**Problem requirements:** Scan the entries below line by line and state how many lines contain the string "Identifier", giving only the number.

[Task material]

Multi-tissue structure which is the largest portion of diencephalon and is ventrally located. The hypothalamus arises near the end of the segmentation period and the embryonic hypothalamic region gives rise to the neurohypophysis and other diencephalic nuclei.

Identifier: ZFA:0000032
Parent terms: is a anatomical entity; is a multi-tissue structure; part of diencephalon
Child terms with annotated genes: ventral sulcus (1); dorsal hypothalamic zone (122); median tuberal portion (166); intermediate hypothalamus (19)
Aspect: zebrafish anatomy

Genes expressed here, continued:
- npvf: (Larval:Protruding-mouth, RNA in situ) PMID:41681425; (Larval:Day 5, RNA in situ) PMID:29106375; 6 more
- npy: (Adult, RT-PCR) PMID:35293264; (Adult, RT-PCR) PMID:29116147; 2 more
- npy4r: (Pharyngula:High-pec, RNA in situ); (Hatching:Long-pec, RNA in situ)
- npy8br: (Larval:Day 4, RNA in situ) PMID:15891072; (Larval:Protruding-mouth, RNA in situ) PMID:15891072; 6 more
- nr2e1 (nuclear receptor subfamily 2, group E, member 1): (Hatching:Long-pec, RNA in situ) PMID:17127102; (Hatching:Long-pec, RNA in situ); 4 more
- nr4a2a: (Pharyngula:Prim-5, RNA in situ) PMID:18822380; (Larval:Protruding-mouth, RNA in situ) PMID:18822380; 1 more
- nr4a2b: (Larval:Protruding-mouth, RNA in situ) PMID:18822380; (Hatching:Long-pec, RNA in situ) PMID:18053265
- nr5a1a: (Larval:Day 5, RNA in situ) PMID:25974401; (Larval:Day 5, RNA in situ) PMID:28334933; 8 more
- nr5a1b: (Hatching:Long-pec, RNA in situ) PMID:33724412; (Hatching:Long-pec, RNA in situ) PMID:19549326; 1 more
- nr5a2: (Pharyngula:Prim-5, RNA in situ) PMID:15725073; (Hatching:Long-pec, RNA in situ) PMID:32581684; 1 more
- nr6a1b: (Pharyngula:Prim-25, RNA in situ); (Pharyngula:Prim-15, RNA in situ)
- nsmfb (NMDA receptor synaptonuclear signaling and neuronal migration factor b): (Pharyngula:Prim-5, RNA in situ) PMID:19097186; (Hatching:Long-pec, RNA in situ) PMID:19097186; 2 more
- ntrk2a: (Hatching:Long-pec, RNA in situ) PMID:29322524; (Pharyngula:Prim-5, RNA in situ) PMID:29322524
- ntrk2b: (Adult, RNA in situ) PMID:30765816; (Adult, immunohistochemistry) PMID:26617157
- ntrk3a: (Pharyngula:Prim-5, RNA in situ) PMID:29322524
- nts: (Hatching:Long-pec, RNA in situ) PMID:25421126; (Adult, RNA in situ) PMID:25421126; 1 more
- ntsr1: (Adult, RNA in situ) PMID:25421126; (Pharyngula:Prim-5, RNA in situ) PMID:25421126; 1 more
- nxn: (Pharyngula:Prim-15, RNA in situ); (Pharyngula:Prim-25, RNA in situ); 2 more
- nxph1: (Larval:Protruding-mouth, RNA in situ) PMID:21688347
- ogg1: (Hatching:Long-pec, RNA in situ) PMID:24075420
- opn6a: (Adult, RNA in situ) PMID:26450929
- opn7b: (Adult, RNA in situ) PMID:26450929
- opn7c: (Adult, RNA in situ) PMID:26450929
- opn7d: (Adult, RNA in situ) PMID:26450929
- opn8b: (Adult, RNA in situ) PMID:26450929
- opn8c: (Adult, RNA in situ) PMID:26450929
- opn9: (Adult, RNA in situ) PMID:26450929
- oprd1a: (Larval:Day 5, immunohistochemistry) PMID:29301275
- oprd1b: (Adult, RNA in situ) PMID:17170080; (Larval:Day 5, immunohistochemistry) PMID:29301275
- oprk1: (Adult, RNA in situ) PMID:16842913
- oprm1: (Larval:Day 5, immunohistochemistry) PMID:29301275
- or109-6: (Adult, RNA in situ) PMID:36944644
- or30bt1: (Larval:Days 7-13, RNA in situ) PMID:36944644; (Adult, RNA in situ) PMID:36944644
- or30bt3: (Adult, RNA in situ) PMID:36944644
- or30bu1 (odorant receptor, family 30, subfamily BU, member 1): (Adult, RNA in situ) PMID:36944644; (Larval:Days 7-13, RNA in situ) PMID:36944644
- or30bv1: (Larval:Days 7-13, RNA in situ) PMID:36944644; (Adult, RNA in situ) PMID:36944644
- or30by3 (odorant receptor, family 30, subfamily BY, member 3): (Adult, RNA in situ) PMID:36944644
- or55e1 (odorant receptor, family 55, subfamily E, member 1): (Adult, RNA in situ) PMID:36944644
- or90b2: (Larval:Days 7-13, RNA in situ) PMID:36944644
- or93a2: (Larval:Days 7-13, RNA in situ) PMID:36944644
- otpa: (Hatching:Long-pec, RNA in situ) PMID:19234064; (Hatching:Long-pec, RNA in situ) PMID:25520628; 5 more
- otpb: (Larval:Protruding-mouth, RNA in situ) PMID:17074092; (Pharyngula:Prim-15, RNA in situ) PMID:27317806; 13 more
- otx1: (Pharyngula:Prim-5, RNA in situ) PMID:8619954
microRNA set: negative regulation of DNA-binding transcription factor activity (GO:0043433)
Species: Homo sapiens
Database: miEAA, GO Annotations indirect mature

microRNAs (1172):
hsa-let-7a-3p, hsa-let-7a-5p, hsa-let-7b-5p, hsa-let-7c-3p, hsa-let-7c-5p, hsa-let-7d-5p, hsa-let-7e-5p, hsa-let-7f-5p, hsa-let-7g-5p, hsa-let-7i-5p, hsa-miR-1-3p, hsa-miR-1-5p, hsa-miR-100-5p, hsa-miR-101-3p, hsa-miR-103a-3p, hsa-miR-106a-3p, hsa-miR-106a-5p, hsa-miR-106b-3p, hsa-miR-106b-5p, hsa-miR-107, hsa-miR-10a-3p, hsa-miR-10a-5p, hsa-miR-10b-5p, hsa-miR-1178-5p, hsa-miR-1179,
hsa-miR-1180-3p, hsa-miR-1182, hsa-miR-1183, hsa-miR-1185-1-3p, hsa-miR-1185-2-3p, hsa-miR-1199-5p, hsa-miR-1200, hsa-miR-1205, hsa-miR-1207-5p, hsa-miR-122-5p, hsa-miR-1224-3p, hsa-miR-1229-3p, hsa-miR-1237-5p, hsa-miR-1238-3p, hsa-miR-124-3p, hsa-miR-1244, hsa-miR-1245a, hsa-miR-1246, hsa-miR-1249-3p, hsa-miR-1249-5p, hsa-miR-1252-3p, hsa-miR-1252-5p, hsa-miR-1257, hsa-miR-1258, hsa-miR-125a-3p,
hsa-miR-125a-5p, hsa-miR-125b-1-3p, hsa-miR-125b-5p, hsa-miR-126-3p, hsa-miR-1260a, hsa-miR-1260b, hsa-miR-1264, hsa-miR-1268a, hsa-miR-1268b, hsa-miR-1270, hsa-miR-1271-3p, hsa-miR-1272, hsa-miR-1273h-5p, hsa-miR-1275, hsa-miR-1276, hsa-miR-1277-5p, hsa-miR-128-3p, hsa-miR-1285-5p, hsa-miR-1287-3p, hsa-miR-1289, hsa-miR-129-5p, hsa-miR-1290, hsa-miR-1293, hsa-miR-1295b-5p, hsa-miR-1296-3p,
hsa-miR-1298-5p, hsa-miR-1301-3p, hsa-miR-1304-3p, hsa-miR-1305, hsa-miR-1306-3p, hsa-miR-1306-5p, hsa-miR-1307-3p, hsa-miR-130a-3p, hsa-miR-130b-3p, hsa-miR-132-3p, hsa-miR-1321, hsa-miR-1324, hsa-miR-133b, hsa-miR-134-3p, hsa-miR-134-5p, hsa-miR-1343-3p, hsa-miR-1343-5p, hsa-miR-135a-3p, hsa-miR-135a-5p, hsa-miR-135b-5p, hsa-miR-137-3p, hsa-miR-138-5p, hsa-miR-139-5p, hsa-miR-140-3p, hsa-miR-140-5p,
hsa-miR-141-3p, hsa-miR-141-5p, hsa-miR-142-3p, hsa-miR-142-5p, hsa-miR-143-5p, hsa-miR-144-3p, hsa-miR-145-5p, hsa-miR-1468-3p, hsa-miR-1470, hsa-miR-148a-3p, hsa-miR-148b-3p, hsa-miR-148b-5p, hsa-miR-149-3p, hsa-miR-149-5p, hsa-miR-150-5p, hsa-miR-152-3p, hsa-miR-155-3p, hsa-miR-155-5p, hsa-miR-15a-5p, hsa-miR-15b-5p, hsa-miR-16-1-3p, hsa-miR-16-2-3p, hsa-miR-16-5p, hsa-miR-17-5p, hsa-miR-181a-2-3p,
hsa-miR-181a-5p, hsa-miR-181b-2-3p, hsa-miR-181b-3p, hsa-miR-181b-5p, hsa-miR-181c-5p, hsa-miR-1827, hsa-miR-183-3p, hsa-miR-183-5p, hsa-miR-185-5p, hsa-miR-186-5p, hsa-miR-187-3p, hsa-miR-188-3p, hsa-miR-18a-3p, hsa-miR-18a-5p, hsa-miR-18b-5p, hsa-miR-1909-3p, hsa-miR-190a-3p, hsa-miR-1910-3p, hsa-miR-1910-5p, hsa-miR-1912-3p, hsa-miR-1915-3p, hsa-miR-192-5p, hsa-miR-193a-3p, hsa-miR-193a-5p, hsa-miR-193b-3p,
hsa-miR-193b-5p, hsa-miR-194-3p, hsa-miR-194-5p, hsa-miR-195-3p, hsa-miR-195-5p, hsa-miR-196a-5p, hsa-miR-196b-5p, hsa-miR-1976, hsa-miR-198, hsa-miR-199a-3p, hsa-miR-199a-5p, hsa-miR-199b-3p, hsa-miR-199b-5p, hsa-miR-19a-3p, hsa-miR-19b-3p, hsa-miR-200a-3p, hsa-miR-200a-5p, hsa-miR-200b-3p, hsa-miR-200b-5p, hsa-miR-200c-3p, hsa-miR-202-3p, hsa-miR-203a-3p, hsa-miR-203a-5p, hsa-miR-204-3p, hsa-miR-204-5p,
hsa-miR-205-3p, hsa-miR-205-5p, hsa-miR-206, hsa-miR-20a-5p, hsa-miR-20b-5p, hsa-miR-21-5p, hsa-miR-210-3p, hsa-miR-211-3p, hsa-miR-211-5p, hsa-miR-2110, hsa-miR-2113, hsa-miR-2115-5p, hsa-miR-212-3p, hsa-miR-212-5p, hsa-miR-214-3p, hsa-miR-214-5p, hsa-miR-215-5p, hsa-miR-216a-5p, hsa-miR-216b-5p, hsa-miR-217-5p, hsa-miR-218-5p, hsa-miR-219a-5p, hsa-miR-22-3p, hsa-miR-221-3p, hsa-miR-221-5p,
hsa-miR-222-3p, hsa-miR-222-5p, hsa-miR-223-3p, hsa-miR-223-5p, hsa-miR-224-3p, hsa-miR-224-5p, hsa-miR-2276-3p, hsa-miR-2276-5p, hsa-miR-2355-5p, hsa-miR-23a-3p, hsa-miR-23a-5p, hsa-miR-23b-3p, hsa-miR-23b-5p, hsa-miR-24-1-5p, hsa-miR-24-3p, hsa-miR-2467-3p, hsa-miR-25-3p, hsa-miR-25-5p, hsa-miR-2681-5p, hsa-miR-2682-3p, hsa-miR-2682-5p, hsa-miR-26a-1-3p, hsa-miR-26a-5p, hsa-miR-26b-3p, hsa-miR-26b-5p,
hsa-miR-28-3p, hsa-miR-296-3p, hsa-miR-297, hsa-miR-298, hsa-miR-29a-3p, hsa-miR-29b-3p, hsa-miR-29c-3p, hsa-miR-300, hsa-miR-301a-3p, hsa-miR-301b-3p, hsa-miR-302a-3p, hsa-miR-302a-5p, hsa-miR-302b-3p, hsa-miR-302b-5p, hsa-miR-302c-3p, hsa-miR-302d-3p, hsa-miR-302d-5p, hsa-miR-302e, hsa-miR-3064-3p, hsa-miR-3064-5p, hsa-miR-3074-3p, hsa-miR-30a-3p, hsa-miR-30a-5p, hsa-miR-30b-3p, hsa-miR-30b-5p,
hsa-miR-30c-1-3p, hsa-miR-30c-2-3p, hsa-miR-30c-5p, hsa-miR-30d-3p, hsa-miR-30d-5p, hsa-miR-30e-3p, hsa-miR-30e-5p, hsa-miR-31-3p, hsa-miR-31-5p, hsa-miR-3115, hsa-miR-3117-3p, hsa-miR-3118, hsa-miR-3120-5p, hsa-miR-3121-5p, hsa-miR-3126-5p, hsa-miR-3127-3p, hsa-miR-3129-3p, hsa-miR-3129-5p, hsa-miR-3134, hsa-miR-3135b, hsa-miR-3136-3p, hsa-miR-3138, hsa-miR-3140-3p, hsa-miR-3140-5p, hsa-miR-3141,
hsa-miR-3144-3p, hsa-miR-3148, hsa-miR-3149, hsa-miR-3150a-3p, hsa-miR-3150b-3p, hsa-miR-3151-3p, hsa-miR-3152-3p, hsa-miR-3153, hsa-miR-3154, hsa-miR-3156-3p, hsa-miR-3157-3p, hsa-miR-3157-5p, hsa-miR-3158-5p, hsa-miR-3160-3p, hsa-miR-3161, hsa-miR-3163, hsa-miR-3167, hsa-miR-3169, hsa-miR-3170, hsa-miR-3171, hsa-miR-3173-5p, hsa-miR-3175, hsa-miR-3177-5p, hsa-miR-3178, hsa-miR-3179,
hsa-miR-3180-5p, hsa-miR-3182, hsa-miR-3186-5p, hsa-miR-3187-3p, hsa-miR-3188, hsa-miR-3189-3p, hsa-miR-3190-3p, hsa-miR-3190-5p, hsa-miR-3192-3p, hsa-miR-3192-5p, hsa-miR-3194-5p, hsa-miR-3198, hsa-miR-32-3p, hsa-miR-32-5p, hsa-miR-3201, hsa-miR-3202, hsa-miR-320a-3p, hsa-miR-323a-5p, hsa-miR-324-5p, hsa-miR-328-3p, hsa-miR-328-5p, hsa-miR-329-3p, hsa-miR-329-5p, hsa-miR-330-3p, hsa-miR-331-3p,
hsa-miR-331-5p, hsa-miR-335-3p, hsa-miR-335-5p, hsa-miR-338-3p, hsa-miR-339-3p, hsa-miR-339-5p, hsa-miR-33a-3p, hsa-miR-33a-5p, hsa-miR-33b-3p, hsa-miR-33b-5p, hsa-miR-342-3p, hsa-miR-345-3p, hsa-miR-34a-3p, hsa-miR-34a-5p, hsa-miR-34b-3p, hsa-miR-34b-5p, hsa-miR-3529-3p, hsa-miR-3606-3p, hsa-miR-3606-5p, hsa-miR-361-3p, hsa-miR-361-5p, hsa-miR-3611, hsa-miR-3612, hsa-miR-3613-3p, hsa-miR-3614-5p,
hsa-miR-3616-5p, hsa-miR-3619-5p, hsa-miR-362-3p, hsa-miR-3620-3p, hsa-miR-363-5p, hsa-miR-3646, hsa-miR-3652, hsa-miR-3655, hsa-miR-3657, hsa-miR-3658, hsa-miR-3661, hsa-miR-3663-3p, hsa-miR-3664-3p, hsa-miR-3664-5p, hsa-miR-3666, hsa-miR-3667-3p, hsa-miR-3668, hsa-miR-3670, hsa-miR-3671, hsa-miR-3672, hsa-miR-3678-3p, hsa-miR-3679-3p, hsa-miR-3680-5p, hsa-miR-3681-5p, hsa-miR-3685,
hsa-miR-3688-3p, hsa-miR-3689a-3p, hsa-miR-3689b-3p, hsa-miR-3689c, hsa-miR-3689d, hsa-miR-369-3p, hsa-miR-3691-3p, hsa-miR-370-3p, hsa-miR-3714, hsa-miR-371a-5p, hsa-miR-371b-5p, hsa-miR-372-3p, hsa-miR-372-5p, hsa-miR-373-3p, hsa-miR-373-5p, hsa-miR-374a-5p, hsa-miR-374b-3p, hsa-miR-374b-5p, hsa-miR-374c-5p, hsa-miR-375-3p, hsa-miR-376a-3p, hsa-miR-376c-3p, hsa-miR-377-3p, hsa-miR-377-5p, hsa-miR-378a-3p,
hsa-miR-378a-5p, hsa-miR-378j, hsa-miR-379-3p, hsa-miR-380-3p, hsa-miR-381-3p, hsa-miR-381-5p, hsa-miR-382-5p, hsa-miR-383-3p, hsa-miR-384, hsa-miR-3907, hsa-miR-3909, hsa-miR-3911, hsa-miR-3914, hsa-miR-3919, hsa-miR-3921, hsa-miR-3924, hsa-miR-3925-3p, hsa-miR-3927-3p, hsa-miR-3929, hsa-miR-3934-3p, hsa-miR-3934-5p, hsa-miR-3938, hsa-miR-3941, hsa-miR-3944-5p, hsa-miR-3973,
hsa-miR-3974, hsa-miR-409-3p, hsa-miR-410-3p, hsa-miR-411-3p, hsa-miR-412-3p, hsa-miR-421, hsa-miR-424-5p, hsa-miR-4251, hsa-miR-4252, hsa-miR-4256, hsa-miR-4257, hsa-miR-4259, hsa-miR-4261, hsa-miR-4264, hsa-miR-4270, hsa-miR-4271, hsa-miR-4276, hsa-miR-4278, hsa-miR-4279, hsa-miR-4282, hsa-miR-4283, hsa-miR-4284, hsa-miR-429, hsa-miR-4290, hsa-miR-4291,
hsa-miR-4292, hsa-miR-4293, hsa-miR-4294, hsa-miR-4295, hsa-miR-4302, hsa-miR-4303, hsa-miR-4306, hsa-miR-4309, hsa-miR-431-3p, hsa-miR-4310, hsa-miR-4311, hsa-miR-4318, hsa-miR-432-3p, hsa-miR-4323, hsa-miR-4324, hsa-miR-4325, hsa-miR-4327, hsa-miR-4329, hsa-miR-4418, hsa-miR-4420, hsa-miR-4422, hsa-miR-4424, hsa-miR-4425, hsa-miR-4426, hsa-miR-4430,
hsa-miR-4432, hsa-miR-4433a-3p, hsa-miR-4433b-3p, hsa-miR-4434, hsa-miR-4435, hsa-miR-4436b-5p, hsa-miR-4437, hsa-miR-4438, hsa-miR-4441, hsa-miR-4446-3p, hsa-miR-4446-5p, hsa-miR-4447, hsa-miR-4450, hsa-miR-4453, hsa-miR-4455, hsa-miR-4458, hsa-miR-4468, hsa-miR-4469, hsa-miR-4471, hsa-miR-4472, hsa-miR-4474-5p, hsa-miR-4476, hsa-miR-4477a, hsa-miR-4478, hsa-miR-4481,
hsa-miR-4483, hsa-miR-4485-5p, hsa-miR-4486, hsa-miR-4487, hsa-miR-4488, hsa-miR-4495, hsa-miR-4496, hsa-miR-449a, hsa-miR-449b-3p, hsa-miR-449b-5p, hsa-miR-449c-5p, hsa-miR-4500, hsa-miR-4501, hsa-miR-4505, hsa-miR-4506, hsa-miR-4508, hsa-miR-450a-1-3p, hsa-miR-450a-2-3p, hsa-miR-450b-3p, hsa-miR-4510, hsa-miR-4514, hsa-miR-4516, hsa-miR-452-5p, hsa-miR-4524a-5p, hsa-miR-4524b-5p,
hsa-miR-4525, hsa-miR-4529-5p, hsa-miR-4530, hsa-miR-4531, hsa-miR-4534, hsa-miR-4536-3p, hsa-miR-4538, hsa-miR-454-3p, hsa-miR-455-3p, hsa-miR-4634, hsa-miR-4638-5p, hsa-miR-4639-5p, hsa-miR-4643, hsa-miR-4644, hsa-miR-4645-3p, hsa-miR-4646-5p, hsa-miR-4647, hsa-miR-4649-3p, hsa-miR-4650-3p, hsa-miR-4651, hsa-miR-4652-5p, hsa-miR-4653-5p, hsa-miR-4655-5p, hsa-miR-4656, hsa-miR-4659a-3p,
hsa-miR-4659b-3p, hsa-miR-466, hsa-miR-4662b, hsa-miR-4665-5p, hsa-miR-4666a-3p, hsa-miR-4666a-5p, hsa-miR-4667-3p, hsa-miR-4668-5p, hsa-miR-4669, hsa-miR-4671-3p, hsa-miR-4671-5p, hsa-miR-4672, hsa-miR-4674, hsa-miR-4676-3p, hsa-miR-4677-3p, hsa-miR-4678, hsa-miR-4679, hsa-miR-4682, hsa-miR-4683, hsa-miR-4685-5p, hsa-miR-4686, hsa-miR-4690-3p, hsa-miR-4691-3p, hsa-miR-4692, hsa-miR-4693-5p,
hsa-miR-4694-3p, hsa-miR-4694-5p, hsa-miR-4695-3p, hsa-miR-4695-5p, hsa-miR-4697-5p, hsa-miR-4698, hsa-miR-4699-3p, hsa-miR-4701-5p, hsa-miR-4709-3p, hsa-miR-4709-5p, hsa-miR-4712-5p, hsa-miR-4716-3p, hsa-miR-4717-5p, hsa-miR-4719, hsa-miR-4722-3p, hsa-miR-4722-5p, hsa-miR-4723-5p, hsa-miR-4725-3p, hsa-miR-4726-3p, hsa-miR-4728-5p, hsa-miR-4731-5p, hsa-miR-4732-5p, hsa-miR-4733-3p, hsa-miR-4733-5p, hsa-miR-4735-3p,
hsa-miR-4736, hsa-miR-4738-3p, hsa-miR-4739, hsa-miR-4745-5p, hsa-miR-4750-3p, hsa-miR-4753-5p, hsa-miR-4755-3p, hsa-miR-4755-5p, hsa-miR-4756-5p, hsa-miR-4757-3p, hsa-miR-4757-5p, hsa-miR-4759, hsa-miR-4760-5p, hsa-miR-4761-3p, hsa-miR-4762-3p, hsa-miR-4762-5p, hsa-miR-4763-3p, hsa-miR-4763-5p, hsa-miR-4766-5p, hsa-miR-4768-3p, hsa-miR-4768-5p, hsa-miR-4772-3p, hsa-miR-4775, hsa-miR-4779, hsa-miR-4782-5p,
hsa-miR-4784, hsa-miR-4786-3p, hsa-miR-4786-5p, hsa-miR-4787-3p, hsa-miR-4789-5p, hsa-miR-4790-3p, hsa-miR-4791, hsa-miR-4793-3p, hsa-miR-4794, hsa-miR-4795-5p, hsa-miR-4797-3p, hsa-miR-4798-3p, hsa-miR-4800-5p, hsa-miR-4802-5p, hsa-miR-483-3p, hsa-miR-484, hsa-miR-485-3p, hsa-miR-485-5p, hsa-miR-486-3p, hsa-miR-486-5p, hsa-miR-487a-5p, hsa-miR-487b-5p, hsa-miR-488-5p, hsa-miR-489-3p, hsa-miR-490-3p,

[/Task material]
[Task material]

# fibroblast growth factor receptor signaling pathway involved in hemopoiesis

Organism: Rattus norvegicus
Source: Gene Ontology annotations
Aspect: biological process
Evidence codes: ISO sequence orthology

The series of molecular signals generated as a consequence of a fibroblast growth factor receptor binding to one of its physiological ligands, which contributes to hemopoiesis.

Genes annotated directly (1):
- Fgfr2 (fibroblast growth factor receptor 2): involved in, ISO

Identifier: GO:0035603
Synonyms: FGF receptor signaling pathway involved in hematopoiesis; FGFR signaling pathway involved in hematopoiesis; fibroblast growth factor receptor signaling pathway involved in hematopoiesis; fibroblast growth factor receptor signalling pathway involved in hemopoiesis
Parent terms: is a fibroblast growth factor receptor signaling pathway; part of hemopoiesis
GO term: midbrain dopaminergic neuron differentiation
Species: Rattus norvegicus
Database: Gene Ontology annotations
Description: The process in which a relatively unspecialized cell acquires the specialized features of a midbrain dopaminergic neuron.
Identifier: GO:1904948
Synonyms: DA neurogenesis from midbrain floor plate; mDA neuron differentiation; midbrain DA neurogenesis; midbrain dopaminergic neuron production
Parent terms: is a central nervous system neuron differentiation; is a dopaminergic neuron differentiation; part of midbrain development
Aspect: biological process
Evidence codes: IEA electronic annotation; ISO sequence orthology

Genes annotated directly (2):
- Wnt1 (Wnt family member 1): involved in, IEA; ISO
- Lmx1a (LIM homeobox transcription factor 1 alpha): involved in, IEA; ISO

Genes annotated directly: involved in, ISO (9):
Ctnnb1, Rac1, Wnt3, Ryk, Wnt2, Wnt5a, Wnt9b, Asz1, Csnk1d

[/Task material]

**Solved exercise:** 3